Болельщики тоже нехотя расходились, поднимая примятую траву. Сыпались приглашения на танцы.
Наконец-то стали вылетать из нор сонные комары, с припухшими глазами. Из окон столовой стучали посудой. Накрывали сытный ужин. Гречневая каша и тефтели с круглым рисом. Салат из старого редиса, похожего на дерево, лука и пожелтевшего огурца. Двойные толстые куски хлеба и сливовый кисель с комками. Николь сморщила носик. Вчера решила на ужин не ходить. Но только что все изменилось. Она посидит в душной столовой, провоняется зажаркой или подгорелым молоком. Она постарается не смотреть на дурацкие плакаты, типа «У нас, как водится повсюду – поел и убери посуду», на кое-как сервированные столы и слоновьи порции. На нарезанную желтую бумагу в грубых стаканах в качестве салфеток.
Она просто издали посмотрит на него, шелестя красивыми глазами. Понаблюдает, как он ест, низко наклонив голову, как смеется, немного стесняясь, с кем разговаривает. Определит его слабое место…
О красном вечере задумалась дорога,
Кусты рябин туманней глубины,
Изба-старуха челюстью порога
Жует пахучий мякиш тишины…
С. Есенин
Вечер, как надувной шар, падал за горизонт. Георгий сидел на веранде, обвитой винным виноградом, и читал учебник по фармакологии. Кое-где солнце острым лучом пробило ягоды. Надорванные, они истекали слюной. Листья липы от жары вывернулись наизнанку. Так и висели навыворот. Перепачканные медом осы теснились под вечно не закрытым краном.
Со стороны танцплощадки уже пел Мулерман. Нарядные девушки в коротких юбках бежали, толкаясь феромонами. Поглядывали с интересом в его сторону подведенными черным глазами. Нежно краснели. Кто-то курил. Чайные розы, вдохнув дым, стали прогоркло пахнуть.
– Ты идешь на танцы? – в двух шагах стояли сильно надушенные друзья. Волосы аккуратно причесаны мокрой расческой.
– Не хочу, идите без меня.
Они потоптались для приличия, нетерпеливо поглядывая на часы. Не уговаривали.

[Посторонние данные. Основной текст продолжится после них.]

Relations of Homo sapiens RPS6 in Comparative Toxicogenomics Database, through Pathway Commons
Pathway Commons computed the links between genes from records about chemicals. Many just mean that two genes share a chemical or a treatment in the cited papers.

RPS6 has its expression controlled by FGF2 [PMID 37664457]; INS [PMID 28628672]; LARP1 [PMID 25940091]; MSMO1 [PMID 23125191]; NAT10 [PMID 35877022]; PDGFB; PRKAA1 [PMID 26643070].
RPS6 has its state changed by ABCB1 [PMID 20372086]; AHR [PMID 31676321]; AKT1 [PMID 10748124, 11940578, 12193593, 12438239, 12909616, 14998784 and 187 more]; AQP7 [PMID 11972053, 32406909]; AQP9 [PMID 11972053, 19341753, 32406909]; AR [PMID 21036700]; AS3MT [PMID 28537708, 32406909]; BIN1 [PMID 20372086]; CFTR [PMID 20372086]; CSF2; CTSL [PMID 23968587, 32406909]; CXCL8; CYP7A1 [PMID 28275691]; ERBB2 [PMID 20453058]; FLT3LG; GSTO1 [PMID 16930657, 32406909]; HRAS; IGF1; IL2; IL3; INS [PMID 23799852]; KITLG; MET; MTOR [PMID 10748124, 11513750, 11940578, 12193593, 12438239, 12909616 and 196 more]; OGA.
RPS6 has its state changed by PDK1 [PMID 20361045]; PIK3CA [PMID 20453058]; PKM [PMID 14673156, 17908691, 20169165]; PNP [PMID 12928150, 19248796, 32406909]; PRKAA1; PRKAA2; PRKCH; PTEN [PMID 20453058]; PTGER1 [PMID 20335389]; RPS6KB1 [PMID 9528986, 10092671, 10373522, 10748124, 10912999, 11513750 and 250 more]; SLCO1B1 [PMID 16479312, 32406909]; TGFA [PMID 21266357]; TGFB1 [PMID 28342888]; TNF; TSC2 [PMID 20169165, 24304514, 31676321].
RPS6 is affected by (+)-Tetrandrine [PMID 25266202]; (-)-gambogic acid [PMID 19433130]; (R,R,R)-alpha-tocopherol [PMID 22343715]; 17beta-estradiol [PMID 11179685, 16033851, 30641053]; 17beta-hydroxy-17-methylestra-4,9,11-trien-3-one [PMID 17220478]; 2,3,7,8-tetrachlorodibenzodioxine [PMID 11179685]; 2,4,6-tribromophenol [PMID 31675489]; 2,4-dibromophenyl 2,4,6-tribromophenyl ether [PMID 31675489]; 2-(2-amino-3-methoxyphenyl)chromen-4-one [PMID 15297429]; 2-deoxy-D-glucose [PMID 23363784]; 2-hydroxylinoleic acid [PMID 32397857]; 3,3',5,5'-tetrabromobisphenol A [PMID 31675489]; 3,3'-diindolylmethane [PMID 11179685]; 3-isobutyl-1-methyl-7H-xanthine [PMID 28628672]; 4,4'-sulfonyldiphenol [PMID 28628672, 34186270]; 5'-S-methyl-5'-thioadenosine [PMID 31712395]; 5-azacytidine [PMID 21245298]; AICA ribonucleotide [PMID 19625624]; AZD4547 [PMID 26853465]; Alpinetin [PMID 31676321]; Amino Acids [PMID 25940091, 28275691]; Arsenic Trioxide [PMID 14633726, 21889928, 25419056, 29574283]; BKM120 [PMID 23151917, 24576621]; Bardoxolone methyl [PMID 28790194, 35929395]; Betanin [PMID 37401526].
RPS6 is affected by Bisphenol B [PMID 34186270]; Butylparaben [PMID 29319206]; CH-223191 [PMID 31676321]; Chitosamine [PMID 19254699]; Cobimetinib [PMID 22084396]; Cuprizon [PMID 34122009]; Dasatinib [PMID 17962511, 20629079]; EPZ015666 [PMID 31712395]; FR900359 [PMID 37730182]; Gingerenone A [PMID 26242912]; Glucosamine [PMID 19254699]; LY294002 [PMID 12939469, 15297429, 15778701, 16412023, 17148679, 17606477 and 3 more]; Lactic Acid [PMID 30851411]; N-[2-(4-bromocinnamylamino)ethyl]isoquinoline-5-sulfonamide [PMID 10998351]; PD173074 [PMID 15377668]; Resveratrol [PMID 15297429, 17534123, 17554206, 19471118, 19827268, 20080969 and 7 more]; Temsirolimus [PMID 16195324, 21358348, 24392034]; Terfenadine [PMID 20570632]; U0126 [PMID 19478560]; ZSTK-474 [PMID 23873848]; acetaldehyde [PMID 16962100]; acetylsalicylic acid [PMID 23363784]; anthra[1,9-cd]pyrazol-6(2H)-one [PMID 12534346]; antineoplastic agent [PMID 23125191]; arsenite(3-) [PMID 32406909].
RPS6 is affected by artenimol; avobenzone [PMID 29981360]; azoxystrobin [PMID 33512557]; berberine [PMID 23363784]; bicalutamide [PMID 21036700]; bis(2-chloroethyl) sulfide [PMID 19845377]; bisphenol A [PMID 18214933, 21890461, 23222814, 25181051, 28628672, 30903817 and 5 more]; bisphenol F [PMID 28628672, 34186270]; cadmium atom [PMID 35301059]; cadmium dichloride [PMID 28342888]; caffeine [PMID 21081844, 35688186]; calciol [PMID 23363784]; calyculin a [PMID 18790744]; cannabidiol [PMID 28392768, 30096889]; capivasertib [PMID 26853465, 32397857]; chloropicrin [PMID 26352163]; cholesterol [PMID 28275691]; chrysophanol [PMID 30300626]; cisplatin [PMID 21358348, 27594783]; cobalt dichloride [PMID 24386346]; cobimetinib [PMID 22084396]; coumarin [PMID 35688186]; crizotinib [PMID 22034911]; curcumin [PMID 18790744, 21450334, 23222814, 34634291]; cyclosporin A [PMID 20106945].
RPS6 is affected by dactolisib [PMID 21372221, 21464613, 21498705, 22415236, 23151917, 25640480]; deguelin [PMID 19139008, 27255535]; dexamethasone [PMID 28628672]; dibutylstannane [PMID 36372856]; dicrotophos [PMID 28302478]; dimethyl sulfoxide [PMID 36708981]; dioxygen [PMID 23036488]; docosahexaenoic acid [PMID 27041074]; dorsomorphin [PMID 19625624, 31900833]; enzacamene [PMID 30597193]; enzyme inhibitor [PMID 23301498]; erlotinib hydrochloride [PMID 23125191, 23440206]; etoposide [PMID 23396362]; everolimus [PMID 16033851, 21372221, 22885370, 23151917, 23300809, 24386346 and 1 more]; fasudil [PMID 10998351]; ginsenoside Rg1 [PMID 24386346]; hexadecanoic acid [PMID 28073184]; imatinib methanesulfonate [PMID 15604220, 35182693]; indometacin [PMID 28628672]; ivermectin [PMID 32959892]; lead(0) [PMID 28903495]; letrozole [PMID 16033851]; lipopolysaccharide [PMID 19675143]; lonidamine [PMID 21889928]; loratadine [PMID 20570632].
RPS6 is affected by mechlorethamine [PMID 36708981]; metformin [PMID 22492524, 23363784]; methotrexate [PMID 24449571]; microcystin-LR [PMID 26506538]; mycophenolic acid [PMID 15604220]; niclosamide [PMID 27542212]; ochratoxin A [PMID 25002221, 31154016]; omipalisib [PMID 21464613]; orlistat [PMID 32045588]; pentachlorophenol [PMID 36372856]; perfluorooctanoic acid [PMID 32068100]; phorbol 13-acetate 12-myristate [PMID 16832347]; picoxystrobin [PMID 33512557]; pioglitazone [PMID 26643070, 32589349]; prostaglandin E2 [PMID 20335389]; pyrvinium [PMID 27542212]; quercetin [PMID 10998351]; ribonucleotide; rigosertib [PMID 23873848]; rimonabant [PMID 30687088]; rotenone [PMID 33512557]; sirolimus [PMID 1614535, 9836529, 10373522, 12939469, 14502240, 15297429 and 36 more]; sodium arsenite [PMID 30528433]; sorafenib [PMID 23036488]; sotorasib [PMID 31666701].
RPS6 is affected by sulforaphane [PMID 28790194]; sulprostone [PMID 20335389]; sunitinib [PMID 31533062]; tanespimycin [PMID 17121904, 27255535]; testosterone [PMID 21036700]; tributylstannane [PMID 36372856]; troglitazone [PMID 16825603]; vandetanib [PMID 23799852]; vorinostat [PMID 18850582]; wortmannin [PMID 20335389, 23001822]; zinc pyrithione [PMID 21557991].
RPS6 is in a complex with EIF4G1; G3BP1; LARP1; NDRG1.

Он сидел, закинув ногу на ногу, прижимаясь чистой кожей к джинсам. По остывшему дощатому полу ползали длинноногие муравьи, забиваясь спать в щели. После душа опять хотелось есть. Но потом забыл о еде, потому что было очень интересно понять, как действуют лекарственные средства на периферическую нервную систему. Он как раз разбирался в М-холинорецепторах и альфа– и бета-адренорецепторах.
За границами домика пахло праздником… Молодостью… Чувствами. На секунду, подняв голову от учебника, прислушался. Эдуард Хиль пел про опоздавшую электричку. Сглотнув, он снова опустил глаза, где как раз были Н1 и Н2 – гистаминовые, дофаминовые, серотониновые. Шептались страницы на своей терминологии. Георгий понимал этот медицинский язык лучше русского. И любил больше русского.